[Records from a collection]
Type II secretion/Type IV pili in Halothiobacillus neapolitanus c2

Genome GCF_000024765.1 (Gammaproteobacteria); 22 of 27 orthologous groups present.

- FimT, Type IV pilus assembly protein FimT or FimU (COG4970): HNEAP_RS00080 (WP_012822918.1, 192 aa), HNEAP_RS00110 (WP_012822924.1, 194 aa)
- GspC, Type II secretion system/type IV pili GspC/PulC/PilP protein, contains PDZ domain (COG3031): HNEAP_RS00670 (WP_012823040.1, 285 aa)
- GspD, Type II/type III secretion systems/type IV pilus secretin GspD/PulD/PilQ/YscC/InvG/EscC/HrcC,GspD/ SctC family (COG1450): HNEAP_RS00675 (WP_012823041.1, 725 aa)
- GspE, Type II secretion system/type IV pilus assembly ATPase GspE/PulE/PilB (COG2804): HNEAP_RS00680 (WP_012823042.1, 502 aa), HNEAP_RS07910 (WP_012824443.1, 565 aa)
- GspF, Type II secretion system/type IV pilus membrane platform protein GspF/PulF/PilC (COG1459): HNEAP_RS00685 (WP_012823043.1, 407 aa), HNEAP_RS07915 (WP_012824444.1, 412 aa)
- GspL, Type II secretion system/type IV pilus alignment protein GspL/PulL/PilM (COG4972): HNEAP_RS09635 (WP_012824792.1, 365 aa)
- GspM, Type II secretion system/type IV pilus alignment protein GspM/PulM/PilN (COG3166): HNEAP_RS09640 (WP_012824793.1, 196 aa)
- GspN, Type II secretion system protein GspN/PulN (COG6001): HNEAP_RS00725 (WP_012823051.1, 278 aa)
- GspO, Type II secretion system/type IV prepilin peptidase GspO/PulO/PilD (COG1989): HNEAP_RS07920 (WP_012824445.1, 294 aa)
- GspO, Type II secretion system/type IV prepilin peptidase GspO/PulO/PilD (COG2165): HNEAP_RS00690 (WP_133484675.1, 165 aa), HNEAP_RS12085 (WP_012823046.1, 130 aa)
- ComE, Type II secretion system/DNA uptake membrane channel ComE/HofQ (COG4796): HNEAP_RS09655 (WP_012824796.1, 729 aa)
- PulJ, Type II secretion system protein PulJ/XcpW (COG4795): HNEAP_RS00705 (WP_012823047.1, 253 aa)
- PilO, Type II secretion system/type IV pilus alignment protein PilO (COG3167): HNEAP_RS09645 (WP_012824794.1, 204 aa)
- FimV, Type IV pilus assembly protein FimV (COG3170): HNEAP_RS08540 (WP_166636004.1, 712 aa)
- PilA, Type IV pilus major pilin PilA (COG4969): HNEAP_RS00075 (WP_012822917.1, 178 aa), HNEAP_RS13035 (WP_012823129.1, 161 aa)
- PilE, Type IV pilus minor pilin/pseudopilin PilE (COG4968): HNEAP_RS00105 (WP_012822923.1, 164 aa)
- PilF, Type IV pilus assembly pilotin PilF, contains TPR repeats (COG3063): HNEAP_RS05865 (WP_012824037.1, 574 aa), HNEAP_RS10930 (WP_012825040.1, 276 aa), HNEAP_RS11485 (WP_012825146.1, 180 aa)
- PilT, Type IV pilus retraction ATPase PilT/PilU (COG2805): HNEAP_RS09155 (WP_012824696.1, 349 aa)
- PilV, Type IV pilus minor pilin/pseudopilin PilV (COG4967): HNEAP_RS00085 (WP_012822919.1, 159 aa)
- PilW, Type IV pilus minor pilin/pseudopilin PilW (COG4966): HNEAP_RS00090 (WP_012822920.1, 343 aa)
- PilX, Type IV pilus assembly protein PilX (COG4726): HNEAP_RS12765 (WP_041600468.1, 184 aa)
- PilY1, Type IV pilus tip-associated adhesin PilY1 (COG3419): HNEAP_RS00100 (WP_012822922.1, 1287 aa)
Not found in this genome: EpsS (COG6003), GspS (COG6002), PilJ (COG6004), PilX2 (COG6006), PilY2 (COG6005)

==

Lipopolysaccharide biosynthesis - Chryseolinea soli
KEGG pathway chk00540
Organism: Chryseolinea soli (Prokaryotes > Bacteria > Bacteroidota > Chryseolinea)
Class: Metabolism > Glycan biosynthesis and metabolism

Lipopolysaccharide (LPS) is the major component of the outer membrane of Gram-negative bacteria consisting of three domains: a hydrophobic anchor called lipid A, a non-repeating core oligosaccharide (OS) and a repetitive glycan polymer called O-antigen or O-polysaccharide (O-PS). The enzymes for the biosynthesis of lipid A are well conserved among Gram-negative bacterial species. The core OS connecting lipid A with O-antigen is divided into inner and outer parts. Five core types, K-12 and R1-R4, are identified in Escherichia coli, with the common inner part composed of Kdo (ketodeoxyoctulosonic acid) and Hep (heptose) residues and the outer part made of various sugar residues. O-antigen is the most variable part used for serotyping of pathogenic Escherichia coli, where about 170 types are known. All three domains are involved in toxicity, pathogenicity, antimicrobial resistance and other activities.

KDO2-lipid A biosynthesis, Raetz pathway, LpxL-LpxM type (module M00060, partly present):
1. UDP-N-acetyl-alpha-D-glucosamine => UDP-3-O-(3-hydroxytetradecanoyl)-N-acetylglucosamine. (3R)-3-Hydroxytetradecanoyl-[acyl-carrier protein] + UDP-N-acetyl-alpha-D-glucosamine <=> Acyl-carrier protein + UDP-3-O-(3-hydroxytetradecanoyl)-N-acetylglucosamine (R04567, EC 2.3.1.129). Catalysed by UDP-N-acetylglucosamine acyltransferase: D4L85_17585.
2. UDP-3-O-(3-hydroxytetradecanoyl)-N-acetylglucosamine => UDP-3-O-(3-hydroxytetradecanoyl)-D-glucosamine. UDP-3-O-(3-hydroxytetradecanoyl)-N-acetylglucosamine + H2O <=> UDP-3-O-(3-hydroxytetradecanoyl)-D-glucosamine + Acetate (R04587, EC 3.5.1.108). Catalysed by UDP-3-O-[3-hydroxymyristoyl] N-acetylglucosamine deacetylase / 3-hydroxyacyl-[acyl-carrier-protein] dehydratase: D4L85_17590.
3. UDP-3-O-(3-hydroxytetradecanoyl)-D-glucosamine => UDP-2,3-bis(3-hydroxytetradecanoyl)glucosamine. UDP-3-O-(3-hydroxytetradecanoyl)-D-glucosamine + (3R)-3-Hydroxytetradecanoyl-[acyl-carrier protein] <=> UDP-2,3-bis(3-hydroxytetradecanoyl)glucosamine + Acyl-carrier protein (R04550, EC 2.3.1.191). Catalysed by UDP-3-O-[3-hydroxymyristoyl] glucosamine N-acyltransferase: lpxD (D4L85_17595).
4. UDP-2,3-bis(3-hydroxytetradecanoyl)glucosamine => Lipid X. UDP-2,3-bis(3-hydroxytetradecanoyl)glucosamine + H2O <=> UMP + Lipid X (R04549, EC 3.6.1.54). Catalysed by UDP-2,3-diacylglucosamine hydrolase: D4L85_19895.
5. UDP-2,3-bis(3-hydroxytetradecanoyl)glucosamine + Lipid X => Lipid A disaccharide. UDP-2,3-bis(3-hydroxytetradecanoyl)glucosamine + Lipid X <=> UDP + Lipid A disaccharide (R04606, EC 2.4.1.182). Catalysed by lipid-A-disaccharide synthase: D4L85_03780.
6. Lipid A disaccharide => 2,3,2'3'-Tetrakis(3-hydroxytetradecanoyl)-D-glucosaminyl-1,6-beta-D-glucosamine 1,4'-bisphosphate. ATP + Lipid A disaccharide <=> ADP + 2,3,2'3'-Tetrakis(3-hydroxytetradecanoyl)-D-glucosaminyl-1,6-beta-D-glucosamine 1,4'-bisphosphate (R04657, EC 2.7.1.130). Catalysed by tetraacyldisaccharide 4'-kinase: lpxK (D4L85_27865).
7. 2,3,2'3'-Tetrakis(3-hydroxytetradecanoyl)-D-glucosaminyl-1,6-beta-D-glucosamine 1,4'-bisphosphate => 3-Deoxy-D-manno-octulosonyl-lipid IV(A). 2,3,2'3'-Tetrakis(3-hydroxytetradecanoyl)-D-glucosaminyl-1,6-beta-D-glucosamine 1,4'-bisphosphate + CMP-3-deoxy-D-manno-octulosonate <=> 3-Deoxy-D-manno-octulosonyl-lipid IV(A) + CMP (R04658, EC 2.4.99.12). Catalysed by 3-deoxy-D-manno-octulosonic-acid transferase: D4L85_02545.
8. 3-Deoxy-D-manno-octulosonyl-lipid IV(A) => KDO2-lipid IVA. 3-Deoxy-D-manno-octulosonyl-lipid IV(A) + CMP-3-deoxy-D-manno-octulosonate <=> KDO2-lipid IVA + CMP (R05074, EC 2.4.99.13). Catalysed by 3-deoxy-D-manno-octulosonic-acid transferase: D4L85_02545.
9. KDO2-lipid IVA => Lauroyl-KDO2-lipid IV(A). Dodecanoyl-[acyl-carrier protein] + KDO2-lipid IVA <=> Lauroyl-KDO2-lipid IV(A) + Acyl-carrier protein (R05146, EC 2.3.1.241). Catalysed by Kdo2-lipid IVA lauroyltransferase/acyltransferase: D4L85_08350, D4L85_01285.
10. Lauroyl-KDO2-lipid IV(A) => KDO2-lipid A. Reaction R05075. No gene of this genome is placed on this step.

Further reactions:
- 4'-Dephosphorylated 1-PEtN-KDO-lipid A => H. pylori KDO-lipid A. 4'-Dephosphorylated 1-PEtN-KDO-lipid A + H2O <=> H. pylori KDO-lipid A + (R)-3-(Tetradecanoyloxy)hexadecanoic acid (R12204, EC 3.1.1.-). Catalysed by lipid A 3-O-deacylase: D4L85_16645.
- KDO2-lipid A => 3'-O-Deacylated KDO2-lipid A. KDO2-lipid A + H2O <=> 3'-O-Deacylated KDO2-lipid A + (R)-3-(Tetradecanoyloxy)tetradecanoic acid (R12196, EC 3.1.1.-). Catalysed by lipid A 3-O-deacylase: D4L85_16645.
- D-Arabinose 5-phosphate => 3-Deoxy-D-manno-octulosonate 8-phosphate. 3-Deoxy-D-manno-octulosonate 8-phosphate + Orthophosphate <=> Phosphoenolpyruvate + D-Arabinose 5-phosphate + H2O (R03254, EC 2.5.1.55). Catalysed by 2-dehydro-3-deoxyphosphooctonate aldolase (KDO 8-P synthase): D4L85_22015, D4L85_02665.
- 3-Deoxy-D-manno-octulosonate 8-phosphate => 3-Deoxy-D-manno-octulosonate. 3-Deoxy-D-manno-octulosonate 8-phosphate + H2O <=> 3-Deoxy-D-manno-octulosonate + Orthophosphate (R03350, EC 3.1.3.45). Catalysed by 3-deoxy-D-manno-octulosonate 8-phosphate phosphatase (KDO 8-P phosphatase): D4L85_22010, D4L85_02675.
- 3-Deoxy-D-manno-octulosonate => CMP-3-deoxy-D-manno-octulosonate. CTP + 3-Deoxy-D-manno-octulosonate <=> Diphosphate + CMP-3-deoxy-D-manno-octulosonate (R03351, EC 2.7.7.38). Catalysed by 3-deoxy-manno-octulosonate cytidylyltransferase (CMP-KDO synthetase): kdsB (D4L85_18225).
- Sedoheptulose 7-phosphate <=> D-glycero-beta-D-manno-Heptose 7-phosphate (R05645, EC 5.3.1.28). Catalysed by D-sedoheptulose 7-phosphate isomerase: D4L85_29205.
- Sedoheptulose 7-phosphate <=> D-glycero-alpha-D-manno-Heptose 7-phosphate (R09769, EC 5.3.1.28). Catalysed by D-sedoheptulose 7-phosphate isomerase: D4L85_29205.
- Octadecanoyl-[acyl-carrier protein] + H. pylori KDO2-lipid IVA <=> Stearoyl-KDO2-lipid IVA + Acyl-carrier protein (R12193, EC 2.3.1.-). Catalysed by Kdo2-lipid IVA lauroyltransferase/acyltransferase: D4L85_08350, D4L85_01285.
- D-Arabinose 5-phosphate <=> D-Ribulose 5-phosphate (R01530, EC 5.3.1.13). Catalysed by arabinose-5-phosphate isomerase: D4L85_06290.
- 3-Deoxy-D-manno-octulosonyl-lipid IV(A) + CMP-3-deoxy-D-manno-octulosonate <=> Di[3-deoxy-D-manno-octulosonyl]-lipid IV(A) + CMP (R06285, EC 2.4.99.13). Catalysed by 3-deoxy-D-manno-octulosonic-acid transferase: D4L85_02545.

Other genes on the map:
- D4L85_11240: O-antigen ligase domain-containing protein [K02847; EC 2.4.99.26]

### Requirement:
Out of the data above, give again only the lines starting at the one holding "- GspM, Type" and ending at the one holding "(WP_012823046.1, 130 aa)", unchanged.

### Output for this exercise:
- GspM, Type II secretion system/type IV pilus alignment protein GspM/PulM/PilN (COG3166): HNEAP_RS09640 (WP_012824793.1, 196 aa)
- GspN, Type II secretion system protein GspN/PulN (COG6001): HNEAP_RS00725 (WP_012823051.1, 278 aa)
- GspO, Type II secretion system/type IV prepilin peptidase GspO/PulO/PilD (COG1989): HNEAP_RS07920 (WP_012824445.1, 294 aa)
- GspO, Type II secretion system/type IV prepilin peptidase GspO/PulO/PilD (COG2165): HNEAP_RS00690 (WP_133484675.1, 165 aa), HNEAP_RS12085 (WP_012823046.1, 130 aa)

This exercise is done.